Contrast the preceding remarks with some he included a few months earlier in his comment #17 from HRI blog piece #3: "... TAKEOUT REDUCTION IS A UNIVERAL REBATE and should be pursued at all costs. The smaller bettor is at a competitive disadvantage with his larger-volume counterpart and the gap needs to be closed NOW.

“As a rebate player, one might think I would be somewhat indifferent about takeout rates since the lower rebates I would get as a result of lower takeout rates would be offset by an almost identical decrease in takeout, for a net effect of zero. But the reason I am such a vocal proponent of lower rates is that it would keep less skilled players of all bankroll sizes in the game longer. This means more profit for the really top players and much better "entertainment value" for weaker players.

“... Rebating will probably never end, but its effect would be severely dampened by significant takeout reduction. Very good customers should get special treatment, but not at the expense of other players...

“It will take a concerted effort by all constituencies involved to make [lower takeout] happen. And the constituency that has the best opportunity to make it happen is the [PLAYER himself]. SPEAK (vociferously) NOW, or forever hold your peace. ..."

I believe the above response reflected recognition that a combined horseplayers’ voice has to represent minnows as well as whales, and that Fotias’ confidence that he could beat the game without a subsidy allowed him to champion that position.

Almost two years later in a blog piece, comment #5, Fotias lamented, "HANA ... is a great resource for players and it's a shame that after a couple of years it has only 2,000 members. Nobody is going to fight this fight for us. Horseplayers are going to have to do it themselves. It's an uphill battle for sure, but it would nice to have 100,000 troops on the wagering front."

Fotias spearheaded an effort to make the 4% takeout Pick-4 at player friendly Ellis Park a success and conveyed his frustration at HRI when that didn’t happen Comment #1:
"... I am ashamed to say that my fellow horseplayers have not yet supported [the ELP Pick-4] with the handle it deserves...

“... Chasing big Pick-6 payouts provides a lot of entertainment value and, once in a blue moon, a life-changing score. But day-in and day-out, it is LOWER TAKEOUT RATES that will keep us in action and give skilled handicappers a real chance to win in the long run. ...

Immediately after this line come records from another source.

Pathway: Base excision repair - Clavispora lusitaniae CBS 6936
KEGG pathway clus03410
Organism: Clavispora lusitaniae CBS 6936 (Eukaryotes > Fungi > Ascomycetes > Pichiomycetes)
Class: Genetic Information Processing > Replication and repair

Base excision repair (BER) is the predominant DNA damage repair pathway for the processing of small base lesions, derived from oxidation and alkylation damages. BER is normally defined as DNA repair initiated by lesion-specific DNA glycosylases and completed by either of the two sub-pathways: short-patch BER where only one nucleotide is replaced and long-patch BER where 2-13 nucleotides are replaced. Each sub-pathway of BER relies on the formation of protein complexes that assemble at the site of the DNA lesion and facilitate repair in a coordinated fashion. This process of complex formation appears to provide an increase in specificity and efficiency to the BER pathway, thereby facilitating the maintenance of genome integrity by preventing the accumulation of highly toxic repair intermediates.

## Genes
* A9F13_02g01408: putative 8-oxoguanine glycosylase [K03660; EC 3.2.2.-, 4.2.99.18]
* A9F13_06g01100: putative endonuclease III [K10773; EC 3.2.2.-, 4.2.99.18]
* A9F13_06g00462: putative uracil-DNA glycosylase [K03648; EC 3.2.2.27]
* A9F13_04g03289: putative G/U mismatch-specific uracil DNA glycosylase [K20813; EC 3.2.2.29]
* A9F13_25g00110: putative DNA-(Apurinic or apyrimidinic site) lyase [K10771; EC 3.1.11.2]
* A9F13_24g00220: putative tyrosyl-DNA phosphodiesterase [K10862; EC 3.1.4.-]
* A9F13_01g01694: putative DNA 5'-adenosine monophosphate hydrolase [K10863; EC 3.6.1.70, 3.6.1.71, 3.6.1.72]
* A9F13_05g02068: putative DNA-directed DNA polymerase [K02332; EC 2.7.7.7]
* A9F13_12g02211: putative DNA polymerase [K02327; EC 2.7.7.7]
* A9F13_21g00693: putative DNA-directed DNA polymerase subunit [K02328]
* A9F13_16g00363: putative DNA polymerase delta subunit [K03504]
* A9F13_17g01298: putative DNA polymerase epsilon catalytic subunit [K02324; EC 2.7.7.7]
* A9F13_10g00242: putative DNA polymerase epsilon subunit [K02325; EC 2.7.7.7]
* A9F13_08g01419: putative DNA polymerase epsilon subunit [K02326; EC 2.7.7.7]
* A9F13_20g00319: putative DNA polymerase epsilon subunit [K03506; EC 2.7.7.7]
* A9F13_02g01595: putative proliferating cell nuclear antigen [K04802]
* A9F13_09g01276: putative replication factor C subunit [K10754]
* A9F13_01g07183: putative replication factor C subunit [K10755]
* A9F13_05g02431: putative replication factor C subunit [K10755]
* A9F13_04g01320: putative replication factor C subunit [K10756]
* A9F13_09g02365: putative replication factor C subunit [K10756]
* A9F13_25g00088: putative endonuclease [K04799; EC 3.1.-.-]
* A9F13_06g01584: putative DNA ligase [K10747; EC 6.5.1.1, 6.5.1.6, 6.5.1.7]
* A9F13_16g01144: putative formamidopyrimidine DNA glycosylase [K10563; EC 3.2.2.23, 4.2.99.18]
* A9F13_24g00352: putative DNA-3-methyladenine glycosylase [K01247; EC 3.2.2.21]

... Are you tired of horseplayer/handicappers being referred to as bums and compulsive gamblers? Here's your chance to show the powers that be what we are really all about. We love the intellectual stimulation of handicapping and, when coupled with the majesty of the thoroughbred, we are playing the greatest game in the world. We will not all die broke. But certainly many of us will give up playing the game seriously if takeout rates and other issues are not seriously addressed in the not too distant future. ..."

While Fotias was able to attract serious students of the game to the cause, his efforts on behalf of an overwhelming majority of less successful players has fallen on deaf ears. Recruiting from this group will require a different approach. In August, 2012 here, I wrote "Rebates v Takeout: On Leveling the Playing Field." [Comment #1 by Cary Fotias].

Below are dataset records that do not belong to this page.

Carbohydrate-active enzymes of one genome, by CAZy family (locus or protein name [GenBank protein]).
Glycoside Hydrolases (GH) in 46 proteins; GlycosylTransferases (GT) in 53 proteins; Polysaccharide Lyases (PL) in 1 proteins; Carbohydrate Esterases (CE) in 1 proteins; Carbohydrate-Binding Modules (CBM) in 2 proteins

GH3 (2): K426_16700 [AMK24272.1]; K426_19880 [AMK24905.1]
GH10 (1): K426_13725 [AMK23677.1]
GH13 (2): K426_07155 [AMK22378.1]; K426_07160 [AMK22379.1]
GH15 (1): K426_09560 [AMK22857.1]
GH16 (2): K426_15895 [AMK24111.1]; K426_13740 [AMK23680.1]
GH18+CE4+GT2 (1): K426_04655 [AMK21888.1]
GH23 (10): K426_13400 [AMK23612.1]; K426_26530 [AMK26205.1]; K426_05320 [AMK22016.1]; K426_01930 [AMK21347.1]; K426_25755 [AMK26051.1]; K426_19525 [AMK24834.1]; K426_03645 [AMK21685.1]; K426_04955 [AMK21944.1]; K426_04060 [AMK21768.1]; K426_12770 (fragment) [AMK23487.1]
GH25 (1): K426_08595 [AMK22664.1]
GH43 (2): K426_04580 [AMK21873.1]; K426_04575 [AMK21872.1]
GH51 (1): K426_04585 [AMK21874.1]
GH97 (1): K426_07150 [AMK22377.1]
GH102 (1): K426_17720 [AMK24474.1]
GH103 (1): K426_12915 [AMK23516.1]
GH108 (1): K426_02580 [AMK21472.1]
GH130 (1): K426_10025 [AMK22950.1]
GH136 (2): K426_07410 [AMK22429.1]; K426_26525 [AMK26204.1]
GH176 (1): K426_15080 [AMK23948.1]
GH186 (1): K426_05340 [AMK22020.1]
GHnc (6): K426_28540 [AMK26603.1]; K426_27470 [AMK26392.1]; K426_24349 [AMK25773.1]; K426_29880 [AMK26868.1]; K426_11765 [AMK23288.1]; K426_19065 [AMK24742.1]
GT2 (12): K426_22724 [AMK25448.1]; K426_13710 [AMK23674.1]; K426_13735 [AMK23679.1]; K426_05600 [AMK22070.1]; K426_13930 [AMK23718.1]; K426_05560 [AMK22064.1]; K426_07135 [AMK22374.1]; K426_08485 [AMK22642.1]; K426_05335 [AMK22019.1]; K426_13720 [AMK23676.1]; K426_05655 [AMK22081.1]; K426_13715 [AMK23675.1]
GT4 (19): K426_20855 [AMK25100.1]; K426_22094 [AMK25326.1]; K426_21499 [AMK25207.1]; K426_09655 [AMK22876.1]; K426_07125 [AMK22372.1]; K426_25930 [AMK26085.1]; K426_22109 [AMK25329.1]; K426_06710 [AMK22288.1]; K426_20915 [AMK25112.1]; K426_07615 [AMK22470.1]; K426_04675 [AMK21892.1]; K426_15205 [AMK23973.1]; K426_20815 [AMK25092.1]; K426_06665 [AMK22279.1]; K426_08660 [AMK22677.1]; K426_15075 [AMK23947.1]; K426_08465 [AMK22638.1]; K426_20825 [AMK25094.1]; K426_17870 [AMK24504.1]
GT5 (1): K426_12135 [AMK23362.1]
GT20 (2): K426_26510 [AMK26201.1]; K426_09555 [AMK22856.1]
GT26 (1): K426_13695 [AMK23671.1]
GT28 (1): K426_16600 (MurG) [AMK24252.1]
GT35 (1): K426_12120 [AMK23359.1]
GT51 (4): K426_14355 [AMK23803.1]; K426_00140 [AMK20992.1]; K426_20045 [AMK24938.1]; K426_13910 [AMK23714.1]
GT84+GH189+GH94 (3): K426_09880 [AMK22921.1]; K426_19125 [AMK24754.1]; K426_27975 [AMK26494.1]
GT107 (1): K426_06670 [AMK22280.1]
GT119 (2): K426_13645 [AMK23661.1]; K426_16605 [AMK24253.1]
GT121 (2): K426_13705 [AMK23673.1]; K426_17880 [AMK24506.1]
GTnc (3): K426_25895 [AMK26079.1]; K426_08500 [AMK22645.1]; K426_14250 [AMK23782.1]
PL1 (1): K426_20910 [AMK25111.1]
CBM48+GH13 (2): K426_12125 [AMK23360.1]; K426_12140 (fragment) [AMK23363.1]

This is Sphingobium sp. TKS.
* Rac1 (110339030): ras-related C3 botulinum toxin substrate 1 isoform X1 [K04392]
* Rac2 (110334678): ras-related C3 botulinum toxin substrate 2 isoform X1 [K07860]
* Rac3 (110331528): ras-related C3 botulinum toxin substrate 3 isoform X1 [K07861]
* Cdc42 (110322847): cell division control protein 42 homolog isoform X1 [K04393]
* Ablim2 (110331048): actin-binding LIM protein 2 isoform X1 [K07520]
* Ablim3 (110333265): actin-binding LIM protein 3 isoform X1 [K07520]
* Ablim1 (110333847): actin-binding LIM protein 1 isoform X1 [K07520]
* Nck1 (110327568): cytoplasmic protein NCK1 isoform X1 [K07365]
* Pak1 (110319929): serine/threonine-protein kinase PAK 1 [K04409; EC 2.7.11.1]
* Pak2 (110329559): serine/threonine-protein kinase PAK 2 isoform X1 [K04410; EC 2.7.11.1]
* Pak3 (110314031): serine/threonine-protein kinase PAK 3 isoform X1 [K05733; EC 2.7.11.1]
* Pak4 (110323245): serine/threonine-protein kinase PAK 4 isoform X1 [K05734; EC 2.7.11.1]
* Pak5 (110317761): serine/threonine-protein kinase PAK 5 [K05736; EC 2.7.11.1]
* Pak6 (110317852): serine/threonine-protein kinase PAK 6 isoform X1 [K05735; EC 2.7.11.1]
* 110326378: transforming protein RhoA-like isoform X1 [K04513]
* Rhoa (110327907): transforming protein RhoA isoform X1 [K04513]
* Rock1 (110333549): rho-associated protein kinase 1 [K04514; EC 2.7.11.39]
* Rock2 (110324181): rho-associated protein kinase 2 [K17388; EC 2.7.11.39]
* Unc5c (110319981): netrin receptor UNC5C isoform X1 [K07521]
* Unc5b (110326276): netrin receptor UNC5B isoform X1 [K07521]
* Unc5d (110336379): netrin receptor UNC5D isoform X1 [K07521]
* Unc5a (110334201): netrin receptor UNC5A isoform X1 [K07521]
* Ptpn11 (110339175): tyrosine-protein phosphatase non-receptor type 11 [K07293; EC 3.1.3.48]
* Rgma (110318384): repulsive guidance molecule [K23096]
* Neo1 (110328212): neogenin isoform X1 [K06766]
* Myl9 (110318312): myosin regulatory light polypeptide 9 isoform X1 [K12755]
* Myl12b (110335458): myosin regulatory light chain 12B isoform X1 [K12757]
* 110335459: myosin regulatory light chain 12 [K12757]
* Arhgef12 (110327439): rho guanine nucleotide exchange factor 12 [K07532]
* Lrig2 (110319976): leucine-rich repeats and immunoglobulin-like domains protein 2 isoform X1 [K24609]
* Efna1 (110320485): ephrin-A1 isoform X1 [K05462]
* Efna2 (110326602): ephrin-A2 [K05462]
* Efna4 (110320552): ephrin-A4 [K05462]
* Efna3 (110320381): ephrin-A3 [K05462]
* Efna5 (110335603): ephrin-A5 isoform X1 [K05462]
* Efnb1 (110313840): ephrin-B1 [K05463]
* Efnb3 (110332152): ephrin-B3 [K05463]
* Efnb2 (110336438): ephrin-B2 [K05463]
* Epha1 (110315631): ephrin type-A receptor 1 [K05102; EC 2.7.10.1]
* Epha2 (110323696): ephrin type-A receptor 2 [K05103; EC 2.7.10.1]
* Epha3 (110329740): ephrin type-A receptor 3 isoform X1 [K05104; EC 2.7.10.1]
* Epha4 (110322424): ephrin type-A receptor 4 isoform X1 [K05105; EC 2.7.10.1]
* Epha5 (110330980): ephrin type-A receptor 5 isoform X1 [K05106; EC 2.7.10.1]
* Epha6 (110329977): ephrin type-A receptor 6 isoform X1 [K05107; EC 2.7.10.1]
* Epha7 (110338781): ephrin type-A receptor 7 isoform X1 [K05108; EC 2.7.10.1]
* Epha8 (110323946): ephrin type-A receptor 8 [K05109; EC 2.7.10.1]
* Ephb1 (110328617): ephrin type-B receptor 1 isoform X1 [K05110; EC 2.7.10.1]
* Ephb2 (110323536): ephrin type-B receptor 2 isoform X1 [K05111; EC 2.7.10.1]
* Ephb3 (110330178): ephrin type-B receptor 3 isoform X1 [K05112; EC 2.7.10.1]
* Ephb4 (110313170): ephrin type-B receptor 4 [K05113; EC 2.7.10.1]
* Ephb6 (110314569): ephrin type-B receptor 6 [K05114; EC 2.7.10.1]
* Abl1 (110318646): tyrosine-protein kinase ABL1 isoform X1 [K06619; EC 2.7.10.2]
* Enah (110321771): protein enabled homolog isoform X1 [K05746]
* Rasa1 (110328850): ras GTPase-activating protein 1 [K04352]
* Ngef (110321793): ephexin-1 isoform X1 [K07525]
* 110318967: GTPase HRas-like isoform X1 [K02833]
* Hras (110319567): GTPase HRas [K02833]
* 110338480: GTPase HRas-like [K02833]
* 110333346: GTPase HRas-like [K02833]
* Kras (110316221): GTPase KRas isoform X1 [K07827]
* Nras (110320340): GTPase NRas [K07828]
* Mapk1 (110329343): mitogen-activated protein kinase 1 isoform X1 [K04371; EC 2.7.11.24]
* Mapk3 (110320020): mitogen-activated protein kinase 3 isoform X1 [K04371; EC 2.7.11.24]
* Nck2 (110321651): cytoplasmic protein NCK2 [K19862]
* Rgs3 (110323031): regulator of G-protein signaling 3 isoform X1 [K07524]
* Cxcl12 (110316423): stromal cell-derived factor 1 isoform X1 [K10031]
* Cxcr4 (110321797): C-X-C chemokine receptor type 4 [K04189]
* 110314435: guanine nucleotide-binding protein G(i) subunit alpha-1 isoform X1 [K04630]
* Gnai2 (110327202): guanine nucleotide-binding protein G(i) subunit alpha-2 isoform X1 [K04630]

Last year, he encouraged me to keep fighting for a level playing field. Indeed, he was one of the few rebated players I’ve encountered on-line who seemed to understand that horseplayers won't get respect if they don't give it to each other. Diversity of opinion drives this game but we have to resolve the differences that deny us a collective voice.

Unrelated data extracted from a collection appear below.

isoheptadecanoyl-CDPdiacylglycerolsn-glycerol-3-phosphate 3-phosphatidyltransferase | CDP-1,2-diisoheptadecanoylglycerol (15-methyl-hexadecanoyl, iso-C17) + Glycerol 3-phosphate → CMP + H+ + Phosphatidylglycerophosphate (15-methyl-hexadecanoyl, iso-C17) | cytoplasm | 2.7.8.5 | ERR2221335.contigs.RAST.CDS.2436 | -
isoheptadecanoyl-Phosphatidylglycerophosphate phosphohydrolase | H2O + Phosphatidylglycerophosphate (15-methyl-hexadecanoyl, iso-C17) → Phosphatidylglycerol (15-methyl-hexadecanoyl, iso-C17) + phosphate | cytoplasm | 3.1.3.27 | ERR2221335.contigs.RAST.CDS.4517 or ERR2221335.contigs.RAST.CDS.1919 | -
isoheptadecanoyl-CDPdiacylglycerol-serine O-phosphatidyltransferase | CDP-1,2-diisoheptadecanoylglycerol (15-methyl-hexadecanoyl, iso-C17) + L-serine → CMP + H+ + Phosphatidylserine (15-methyl-hexadecanoyl, iso-C17) | cytoplasm | 2.7.8.8 | ERR2221335.contigs.RAST.CDS.3427 | -
isoheptadecanoyl-phosphatidylserine decarboxylase | H+ + Phosphatidylserine (15-methyl-hexadecanoyl, iso-C17) → CO2 + Phosphatidylethanolamine (15-methyl-hexadecanoyl, iso-C17) | cytoplasm | 4.1.1.65 | ERR2221335.contigs.RAST.CDS.2924 | -
glycerol-3-phosphate dehydrogenase (NADP) | Glycerol 3-phosphate + NADP+ → Dihydroxyacetone phosphate + H+ + NADPH | cytoplasm | 1.1.1.94 | ERR2221335.contigs.RAST.CDS.1107 | -
glycerol-3-phosphate dehydrogenase (ubiquinone-8) | Glycerol 3-phosphate + Ubiquinone-8 → Dihydroxyacetone phosphate + Ubiquinol-8 | cytoplasm | 1.1.99.5 | ERR2221335.contigs.RAST.CDS.394 or (ERR2221335.contigs.RAST.CDS.3392 and ERR2221335.contigs.RAST.CDS.3393) | -
glycerol-3-phosphate dehydrogenase (menaquinone-8) | Glycerol 3-phosphate + Menaquinone 8 → Dihydroxyacetone phosphate + Menaquinol 8 | cytoplasm | 1.1.99.5 | ERR2221335.contigs.RAST.CDS.394 or (ERR2221335.contigs.RAST.CDS.3393 and ERR2221335.contigs.RAST.CDS.3392) | -
glycerol-3-phosphate dehydrogenase (demethylmenaquinone-8) | 2-Demethylmenaquinone 8 + Glycerol 3-phosphate → 2-Demethylmenaquinol 8 + Dihydroxyacetone phosphate | cytoplasm | 1.1.99.5 | ERR2221335.contigs.RAST.CDS.394 or (ERR2221335.contigs.RAST.CDS.3392 and ERR2221335.contigs.RAST.CDS.3393) | -
glycerol 3 phosphate dehydrogenase FAD irreversible | FAD + Glycerol 3-phosphate → Dihydroxyacetone phosphate + FADH2 | cytoplasm | - | ERR2221335.contigs.RAST.CDS.3392 or ERR2221335.contigs.RAST.CDS.394 or ERR2221335.contigs.RAST.CDS.3393 | -
Phosphatidylserine syntase (n-C14:0) | CDP-1,2-ditetradecanoylglycerol + L-serine → CMP + H+ + phosphatidylserine (ditetradecanoyl, n-C14:0) | cytoplasm | 2.7.8.8 | ERR2221335.contigs.RAST.CDS.3427 | -
Phosphatidylserine decarboxylase (n-C14:0) | H+ + phosphatidylserine (ditetradecanoyl, n-C14:0) → CO2 + phosphatidylethanolamine (ditetradecanoyl, n-C14:0) | cytoplasm | 4.1.1.65 | ERR2221335.contigs.RAST.CDS.2924 | -
diacylglycerol kinase (n-C12:0) | 1,2-Diacyl-sn-glycerol (didodecanoyl, n-C12:0) + ATP → ADP + H+ + 1,2-didodecanoyl-sn-glycerol 3-phosphate | cytoplasm | 2.7.1.107 | ERR2221335.contigs.RAST.CDS.3055 | -
diacylglycerol kinase (n-C14:0) | 1,2-Diacyl-sn-glycerol (ditetradecanoyl, n-C14:0) + ATP → ADP + H+ + 1,2-ditetradecanoyl-sn-glycerol 3-phosphate | cytoplasm | 2.7.1.107 | ERR2221335.contigs.RAST.CDS.3055 | -
diacylglycerol kinase (n-C14:1) | 1,2-Diacyl-sn-glycerol (ditetradec-7-enoyl, n-C14:1) + ATP → ADP + H+ + 1,2-ditetradec-7-enoyl-sn-glycerol 3-phosphate | cytoplasm | 2.7.1.107 | ERR2221335.contigs.RAST.CDS.3055 | -
diacylglycerol kinase (n-C16:0) | 1,2-Diacyl-sn-glycerol (dihexadecanoyl, n-C16:0) + ATP → ADP + H+ + 1,2-dihexadecanoyl-sn-glycerol 3-phosphate | cytoplasm | 2.7.1.107 | ERR2221335.contigs.RAST.CDS.3055 | -
diacylglycerol kinase (n-C16:1) | 1,2-Diacyl-sn-glycerol (dihexadec-9-enoyl, n-C16:1) + ATP → ADP + H+ + 1,2-dihexadec-9-enoyl-sn-glycerol 3-phosphate | cytoplasm | 2.7.1.107 | ERR2221335.contigs.RAST.CDS.3055 | -
diacylglycerol kinase (n-C18:0) | 1,2-Diacyl-sn-glycerol (dioctadecanoyl, n-C18:0) + ATP → ADP + H+ + 1,2-dioctadecanoyl-sn-glycerol 3-phosphate | cytoplasm | 2.7.1.107 | ERR2221335.contigs.RAST.CDS.3055 | -
diacylglycerol kinase (n-C18:1) | 1,2-Diacyl-sn-glycerol (dioctadec-11-enoyl, n-C18:1) + ATP → ADP + H+ + 1,2-dioctadec-11-enoyl-sn-glycerol 3-phosphate | cytoplasm | 2.7.1.107 | ERR2221335.contigs.RAST.CDS.3055 | -
Glycerophosphodiester Phosphodiesterase (Glycerophosphocholine) | sn-Glycero-3-phosphocholine + H2O → Choline + Glycerol 3-phosphate + H+ | cytoplasm | 3.1.4.2, 3.1.4.46 | ERR2221335.contigs.RAST.CDS.4695 or ERR2221335.contigs.RAST.CDS.377 or ERR2221335.contigs.RAST.CDS.3395 | -
anteisoheptadecanoyl-Diacylglycerol kinase | 1,2-Dianteisoheptadecanoyl-sn-glycerol + ATP → ADP + H+ + 1,2-dianteisoheptadecanoyl-sn-glycerol 3-phosphate (14-methyl-hexadecanoyl, anteiso-C17) | cytoplasm | 2.7.1.107 | ERR2221335.contigs.RAST.CDS.3055 | -
anteisopentadecanoyl-Diacylglycerol kinase | 1,2-Dianteisopentadecanoyl-sn-glycerol + ATP → ADP + H+ + 1,2-dianteisopentadecanoyl-sn-glycerol 3-phosphate (12-methyl-tetradecanoyl, anteiso-C15) | cytoplasm | 2.7.1.107 | ERR2221335.contigs.RAST.CDS.3055 | -
isoheptadecanoyl-Diacylglycerol kinase | 1,2-Diisoheptadecanoyl-sn-glycerol + ATP → ADP + H+ + 1,2-diisoheptadecanoyl-sn-glycerol 3-phosphate (15-methyl-hexadecanoyl, iso-C17) | cytoplasm | 2.7.1.107 | ERR2221335.contigs.RAST.CDS.3055 | -
isohexadecanoyl-Diacylglycerol kinase | 1,2-Diisohexadecanoyl-sn-glycerol + ATP → ADP + H+ + 1,2-diisohexadecanoyl-sn-glycerol 3-phosphate (14-methyl-pentadecanoyl, iso-C16) | cytoplasm | 2.7.1.107 | ERR2221335.contigs.RAST.CDS.3055 | -
isopentadecanoyl-Diacylglycerol kinase | 1,2-Diisopentadecanoyl-sn-glycerol + ATP → ADP + H+ + 1,2-diisopentadecanoyl-sn-glycerol 3-phosphate (13-methyl-tetradecanoyl, iso-C15) | cytoplasm | 2.7.1.107 | ERR2221335.contigs.RAST.CDS.3055 | -
isotetradecanoyl-Diacylglycerol kinase | 1,2-Diisotetradecanoyl-sn-glycerol + ATP → ADP + H+ + 1,2-diisotetradecanoyl-sn-glycerol 3-phosphate (12-methyl-tridecanoyl, iso-C14) | cytoplasm | 2.7.1.107 | ERR2221335.contigs.RAST.CDS.3055 | -
Lysophospholipase L1 (2-acylglycerophosphoethanolamine, n-C12:0) | 1-Acyl-sn-glycero-3-phosphoethanolamine (n-C12:0) + H2O → laurate + sn-Glycero-3-phosphoethanolamine + H+ | cytoplasm | 3.1.1.5 | ERR2221335.contigs.RAST.CDS.845 | -
Glycerophosphodiester phosphodiesterase (Glycerophosphoethanolamine) | sn-Glycero-3-phosphoethanolamine + H2O → Ethanolamine + Glycerol 3-phosphate + H+ | cytoplasm | 3.1.4.46 | ERR2221335.contigs.RAST.CDS.377 or ERR2221335.contigs.RAST.CDS.4695 or ERR2221335.contigs.RAST.CDS.3395 | -
Lysophospholipase L1 (2-acylglycerophosphoethanolamine, n-C14:0) | 1-Acyl-sn-glycero-3-phosphoethanolamine (n-C14:0) + H2O → sn-Glycero-3-phosphoethanolamine + H+ + tetradecanoate (n-C14:0) | cytoplasm | 3.1.1.5 | ERR2221335.contigs.RAST.CDS.845 | -
Lysophospholipase L1 (2-acylglycerophosphoethanolamine, n-C14:1) | 1-Acyl-sn-glycero-3-phosphoethanolamine (n-C14:1) + H2O → sn-Glycero-3-phosphoethanolamine + H+ + tetradecenoate (n-C14:1) | cytoplasm | 3.1.1.5 | ERR2221335.contigs.RAST.CDS.845 | -
Lysophospholipase L1 (2-acylglycerophosphoethanolamine, n-C16:0) | 1-Acyl-sn-glycero-3-phosphoethanolamine (n-C16:0) + H2O → sn-Glycero-3-phosphoethanolamine + H+ + Hexadecanoate (n-C16:0) | cytoplasm | 3.1.1.5 | ERR2221335.contigs.RAST.CDS.845 | -
Lysophospholipase L1 (2-acylglycerophosphoethanolamine, n-C16:1) | 1-Acyl-sn-glycero-3-phosphoethanolamine (n-C16:1) + H2O → sn-Glycero-3-phosphoethanolamine + H+ + Hexadecenoate (n-C16:1) | cytoplasm | 3.1.1.5 | ERR2221335.contigs.RAST.CDS.845 | -
Lysophospholipase L1 (2-acylglycerophosphoethanolamine, n-C18:0) | 1-Acyl-sn-glycero-3-phosphoethanolamine (n-C18:0) + H2O → sn-Glycero-3-phosphoethanolamine + H+ + octadecanoate (n-C18:0) | cytoplasm | 3.1.1.5 | ERR2221335.contigs.RAST.CDS.845 | -
Lysophospholipase L1 (2-acylglycerophosphoethanolamine, n-C18:1) | 1-Acyl-sn-glycero-3-phosphoethanolamine (n-C18:1) + H2O → sn-Glycero-3-phosphoethanolamine + H+ + octadecenoate (n-C18:1) | cytoplasm | 3.1.1.5 | ERR2221335.contigs.RAST.CDS.845 | -
Lysophospholipase L1 (2-acylglycerophosphoglycerol, n-C12:0) | 1-Acyl-sn-glycero-3-phosphoglycerol (n-C12:0) + H2O → laurate + Glycerophosphoglycerol + H+ | cytoplasm | 3.1.1.5 | ERR2221335.contigs.RAST.CDS.845 | -
Glycerophosphodiester phosphodiesterase (Glycerophosphoglycerol) | Glycerophosphoglycerol + H2O → Glycerol 3-phosphate + Glycerol + H+ | cytoplasm | 3.1.4.46 | ERR2221335.contigs.RAST.CDS.4695 or ERR2221335.contigs.RAST.CDS.377 or ERR2221335.contigs.RAST.CDS.3395 | -
Lysophospholipase L1 (2-acylglycerophosphoglycerol, n-C14:0) | 1-Acyl-sn-glycero-3-phosphoglycerol (n-C14:0) + H2O → Glycerophosphoglycerol + H+ + tetradecanoate (n-C14:0) | cytoplasm | 3.1.1.5 | ERR2221335.contigs.RAST.CDS.845 | -
Lysophospholipase L1 (2-acylglycerophosphoglycerol, n-C14:1) | 1-Acyl-sn-glycero-3-phosphoglycerol (n-C14:1) + H2O → Glycerophosphoglycerol + H+ + tetradecenoate (n-C14:1) | cytoplasm | 3.1.1.5 | ERR2221335.contigs.RAST.CDS.845 | -
Lysophospholipase L1 (2-acylglycerophosphoglycerol, n-C16:0) | 1-Acyl-sn-glycero-3-phosphoglycerol (n-C16:0) + H2O → Glycerophosphoglycerol + H+ + Hexadecanoate (n-C16:0) | cytoplasm | 3.1.1.5 | ERR2221335.contigs.RAST.CDS.845 | -
Lysophospholipase L1 (2-acylglycerophosphoglycerol, n-C16:1) | 1-Acyl-sn-glycero-3-phosphoglycerol (n-C16:1) + H2O → Glycerophosphoglycerol + H+ + Hexadecenoate (n-C16:1) | cytoplasm | 3.1.1.5 | ERR2221335.contigs.RAST.CDS.845 | -
Lysophospholipase L1 (2-acylglycerophosphoglycerol, n-C18:0) | 1-Acyl-sn-glycero-3-phosphoglycerol (n-C18:0) + H2O → Glycerophosphoglycerol + H+ + octadecanoate (n-C18:0) | cytoplasm | 3.1.1.5 | ERR2221335.contigs.RAST.CDS.845 | -
Lysophospholipase L1 (2-acylglycerophosphoglycerol, n-C18:1) | 1-Acyl-sn-glycero-3-phosphoglycerol (n-C18:1) + H2O → Glycerophosphoglycerol + H+ + octadecenoate (n-C18:1) | cytoplasm | 3.1.1.5 | ERR2221335.contigs.RAST.CDS.845 | -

Hopefully, it’s not too late to reset our top collective priorities to match those Fotias identified: 1) lowering direct takeout for all while ensuring equal return on investment for all, 2) obtaining recognition of horseplayers as industry stakeholders, and 3) establishing a central racing authority.

It would honor the late horseplayer advocate if HANA were to take the lead in that direction. A more inclusive leadership focused on expanding the membership might attract the numbers necessary to give horseplayers the kind of united voice that Cary Fotias envisioned.